Jumlah yang sama juga mengatakan bahwa mereka tidak mengetahui bahwa ada sumber-sumber informasi yang tersedia untuk membantu mereka merespons, dibandingkan dengan masyarakat perkotaan. Dengan temuan ini, Climate Asia ingin membawa hasil penelitian dari perilaku tersebut menjadi hal utama untuk diperbincangkan dalam diskusi perubahan iklim global, dan membantu para pengambil keputusan.

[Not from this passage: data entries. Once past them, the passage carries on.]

7998 (GEMsforTrophicLevels): Transport reactions (part 19 of 20)
Organism: Ictalurus punctatus
3897 reactions and 695 genes.

- dGTP [cytosol] + dTDP [mitochondria] -> dGTP [mitochondria] + dTDP [cytosol]. HMR_7850, encoded by ENSIPUG00000022393.
- ATP [mitochondria] + dUDP [cytosol] -> ATP [cytosol] + dUDP [mitochondria]. HMR_6334, encoded by ENSIPUG00000022393. PMID 14598172.
- dUDP [mitochondria] + dUTP [cytosol] -> dUDP [cytosol] + dUTP [mitochondria]. HMR_7828, encoded by ENSIPUG00000022393.
- ADP [mitochondria] + dUDP [cytosol] -> ADP [cytosol] + dUDP [mitochondria]. HMR_6337, encoded by ENSIPUG00000022393. PMID 14598172.
- dTTP [cytosol] + dUDP [mitochondria] -> dTTP [mitochondria] + dUDP [cytosol]. HMR_7835, encoded by ENSIPUG00000022393.
- dUDP [cytosol] <-> dUDP [nucleus]. HMR_7858, no gene assigned.
- dATP [cytosol] + dUDP [mitochondria] -> dATP [mitochondria] + dUDP [cytosol]. HMR_7839, encoded by ENSIPUG00000022393.
- dCTP [cytosol] + dUDP [mitochondria] -> dCTP [mitochondria] + dUDP [cytosol]. HMR_7842, encoded by ENSIPUG00000022393.
- dGTP [cytosol] + dUDP [mitochondria] -> dGTP [mitochondria] + dUDP [cytosol]. HMR_7849, encoded by ENSIPUG00000022393.
- dGDP [mitochondria] + dUTP [cytosol] -> dGDP [cytosol] + dUTP [mitochondria]. HMR_7829, encoded by ENSIPUG00000022393.
- ATP [mitochondria] + dGDP [cytosol] -> ATP [cytosol] + dGDP [mitochondria]. HMR_6333, encoded by ENSIPUG00000022393. PMID 14598172.
- dGDP [mitochondria] + dTTP [cytosol] -> dGDP [cytosol] + dTTP [mitochondria]. HMR_7837, encoded by ENSIPUG00000022393.
- ADP [mitochondria] + dGDP [cytosol] -> ADP [cytosol] + dGDP [mitochondria]. HMR_6336, encoded by ENSIPUG00000022393. PMID 14598172.
- dCTP [cytosol] + dGDP [mitochondria] -> dCTP [mitochondria] + dGDP [cytosol]. HMR_7843, encoded by ENSIPUG00000022393.
- dGDP [mitochondria] + dGTP [cytosol] -> dGDP [cytosol] + dGTP [mitochondria]. HMR_7851, encoded by ENSIPUG00000022393.
- dATP [cytosol] + dGDP [mitochondria] -> dATP [mitochondria] + dGDP [cytosol]. HMR_7853, encoded by ENSIPUG00000022393.
- D-ornithine [cytosol] <-> D-ornithine [peroxisome]. HMR 9179, no gene assigned.
- D-ornithine [peroxisome] + H+ [cytosol] <-> D-ornithine [cytosol] + H+ [peroxisome]. Transport of Ornithine, Peroxisomal, no gene assigned. PMID 12807890.
- N-acetylneuraminate [cytosol] <-> N-acetylneuraminate [nucleus]. HMR_5424, no gene assigned.
- PI pool [cytosol] <-> PI pool [nucleus]. HMR_8828, no gene assigned.
- GMP [cytosol] <-> GMP [nucleus]. HMR_8894, no gene assigned.
- H+ [cytosol] + N-acetylneuraminate [cytosol] <-> H+ [lysosome] + N-acetylneuraminate [lysosome]. HMR_7196, encoded by ENSIPUG00000020634 or ENSIPUG00000023388.
- GMP [cytosol] <-> GMP [lysosome]. HMR 7727, no gene assigned.
- PI pool [cytosol] <-> PI pool [Golgi apparatus]. HMR_6577, no gene assigned.
- GMP [cytosol] <-> GMP [Golgi apparatus]. HMR_7331, no gene assigned.
- GDP-L-fucose [cytosol] + GMP [Golgi apparatus] <-> GDP-L-fucose [Golgi apparatus] + GMP [cytosol]. HMR_7733, encoded by ENSIPUG00000018276.
- 7alpha-hydroxycholest-4-en-3-one [cytosol] <-> 7alpha-hydroxycholest-4-en-3-one [endoplasmic reticulum]. HMR_1672, no gene assigned. PMID 12543708.
- 7alpha-hydroxycholest-4-en-3-one [endoplasmic reticulum] + ATP [endoplasmic reticulum] + H2O [endoplasmic reticulum] -> 7alpha-hydroxycholest-4-en-3-one [cytosol] + ADP [endoplasmic reticulum] + H+ [endoplasmic reticulum] + Pi [endoplasmic reticulum]. Active Transport, no gene assigned. PMID 12543708.
- 7alpha-hydroxycholest-4-en-3-one [cytosol] + ATP [cytosol] + H2O [cytosol] -> ADP [cytosol] + H+ [cytosol] + Pi [cytosol] + 7alpha-hydroxycholest-4-en-3-one [extracellular]. Transport of 7Alpha-Hydroxycholest-4-En-3-One, Active Transport, encoded by ENSIPUG00000008129 or ENSIPUG00000011198 or ENSIPUG00000012074 or ENSIPUG00000013273 or ENSIPUG00000018615. PMID 19498215.
- 7alpha-hydroxycholest-4-en-3-one [cytosol] + Na+ [cytosol] <-> Na+ [extracellular] + 7alpha-hydroxycholest-4-en-3-one [extracellular]. Transport of 7Alpha-Hydroxycholest-4-En-3-One, Sodium Symport, encoded by ENSIPUG00000019309 or ENSIPUG00000020200. PMID 19498215.
- apoB100 [cytosol] -> apoB100 [endoplasmic reticulum]. HMR_5203, no gene assigned. PMID 12006608.
- apoC1 [cytosol] -> apoC1 [endoplasmic reticulum]. HMR_5207, no gene assigned. PMID 12006608.
- apoC2 [cytosol] -> apoC2 [endoplasmic reticulum]. HMR_5209, no gene assigned. PMID 12006608.
- apoC3 [cytosol] -> apoC3 [endoplasmic reticulum]. HMR_5210, no gene assigned. PMID 12006608.
- apoE [cytosol] -> apoE [endoplasmic reticulum]. HMR_5211, no gene assigned. PMID 12006608.
- LTD4 [cytosol] <-> LTD4 [endoplasmic reticulum]. HMR_8553, no gene assigned.
- etiocholanolone [cytosol] <-> etiocholanolone [endoplasmic reticulum]. HMR 9177, no gene assigned.
- ATP [cytosol] + etiocholanolone [endoplasmic reticulum] + H2O [cytosol] -> ADP [cytosol] + etiocholanolone [cytosol] + H+ [cytosol] + Pi [cytosol]. Transport of 3Alpha-Hydroxy-5Beta-Androstan-17-One, Endoplasmatic Reticulum, no gene assigned. PMID 15290871.
- Pristanoyl Coenzyme A [peroxisome] <-> Pristanoyl Coenzyme A [cytosol]. Transport of Pristanoyl Coenzyme A, Peroxisomal, no gene assigned.
- ATP [cytosol] + H2O [cytosol] + Pristanoyl Coenzyme A [cytosol] -> ADP [cytosol] + H+ [cytosol] + Pi [cytosol] + Pristanoyl Coenzyme A [peroxisome]. Transport of Pristanoylcoa from Cytosol to Peroxisomes., encoded by ENSIPUG00000011349 or ENSIPUG00000016198. PMID 11356164.
- PS-LD pool [cytosol] <-> PS-LD pool [Golgi apparatus]. Phosphatidylserine Scramblase, no gene assigned. PMID 10856717.
- ATP [cytosol] + H2O [cytosol] + PS-LD pool [extracellular] -> ADP [cytosol] + H+ [cytosol] + Pi [cytosol] + PS-LD pool [cytosol]. Phosphatidylserine Flippase, encoded by ENSIPUG00000002963 or ENSIPUG00000022026. PMID 10198212, 10856717, 11353404.
- ATP [cytosol] + H2O [cytosol] + PS-LD pool [cytosol] -> ADP [cytosol] + H+ [cytosol] + Pi [cytosol] + PS-LD pool [mitochondria]. Phosphatidylserine Flippase, encoded by ENSIPUG00000002963 or ENSIPUG00000022026. PMID 10198212, 10856717, 11353404.
- PS-LD pool [extracellular] <-> PS-LD pool [cytosol]. Transport of Phosphatidylserine (EC 2.7.8.8), no gene assigned.
- ATP [cytosol] + H2O [cytosol] + PS-LD pool [cytosol] -> ADP [cytosol] + H+ [cytosol] + Pi [cytosol] + PS-LD pool [extracellular]. Phosphatidylserine Transport by ABCa1, encoded by ENSIPUG00000006410 or ENSIPUG00000017069.
- cholesterol-ester pool [extracellular] <-> cholesterol-ester pool [cytosol]. Cholesterol Ester Transporter, no gene assigned. PMID 12840657.
Organism: Magnolia biondii
Source: MapMan bin assignment (PLAZA 5.0)

CDP-diacylglycerol synthase (3):
MBI16_g42263_MAGBIO, MBI04_g41909_MAGBIO, MBI19_g29434_MAGBIO

Phosphatidylglycerophosphate synthase (1):
MBI14_g14543_MAGBIO

Phosphatidylglycerophosphate phosphatase (2):
MBI04_g07002_MAGBIO MBI04_g38762_MAGBIO

MapMan bin: Lipid metabolism > glycerolipid biosynthesis > phosphatidylglycerol
Identifier: 5.2.7
Parent terms: is a Lipid metabolism > glycerolipid biosynthesis
Child terms with annotated genes: Lipid metabolism > glycerolipid biosynthesis > phosphatidylglycerol > CDP-diacylglycerol synthase (3); Lipid metabolism > glycerolipid biosynthesis > phosphatidylglycerol > phosphatidylglycerophosphate synthase (PGPS) (1); Lipid metabolism > glycerolipid biosynthesis > phosphatidylglycerol > phosphatidylglycerophosphate phosphatase (PTPMT) (2)
Methylamine degradation in Melghirimyces profundicolus

Class: One-carbon metabolism. Proteins placed by automatic annotation (unreviewed entries).

Other members. Genes: C8P63_103195 (A0A2T6C7W6)
Methylamine degradation in Streptosporangium album

Class: One-carbon metabolism. Proteins placed by automatic annotation (unreviewed entries).

Other members. Genes: FHR32_007275 (A0A7W7S302), FHR32_005895 (A0A7W7WC64), FHR32_005731 (A0A7W7WCK4)
Methylamine degradation in Maridesulfovibrio gilichinskyi

Class: One-carbon metabolism. Proteins placed by automatic annotation (unreviewed entries).

Other members. Genes: SAMN06295933_0925 (A0A1X7CHS7), SAMN06295933_3193 (A0A1X7EMR0)
Methylamine degradation in Actinoplanes italicus

Class: One-carbon metabolism. Proteins placed by automatic annotation (unreviewed entries).

Other members. Genes: CLV67_11774 (A0A2T0K2G0), CLV67_101186 (A0A2T0KP08)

Penelitian ini menyoroti 20 kelompok utama termasuk para pemuka masyarakat, petani, dan nelayan di Indonesia. Damian Wilson, Direktur Program Climate Asia mengatakan, Climate Asia dirancang untuk menempatkan pengalaman dan pandangan masyarakat secara langsung sebagai jantung dari upaya penanggulangan perubahan iklim di masa mendatang.

"Survei kami menunjukkan bahwa disaat upaya luar biasa dikerahkan dalam memberikan informasi kepada masyarakat pedesaan mengenai dampak perubahan iklim, masih ada sejumlah masyarakat di pedesaan dan di kota-kota kecil yang masih bergulat dalam menghadapi dampak perubahan lingkungan dan siap untuk berbuat lebih banyak lagi," kata Damian Wilson dalam pernyataan tertulis yang diterima redaksi Gresnews.com.

Sementara itu Jennifer Anderson, Wakil Duta Besar Inggris, mengatakan, pihaknya mendukung Indonesia dalam memenuhi target domestik perubahan iklim, pertumbuhan hijau, dan masa depan yang berkesinambungan. "Saya berharap penemuan-penemuan ini dapat membantu seluruh pemangku kepentingan terkait dalam mencari solusi terbaik untuk mengatasi isu-isu perubahan iklim," ujarnya.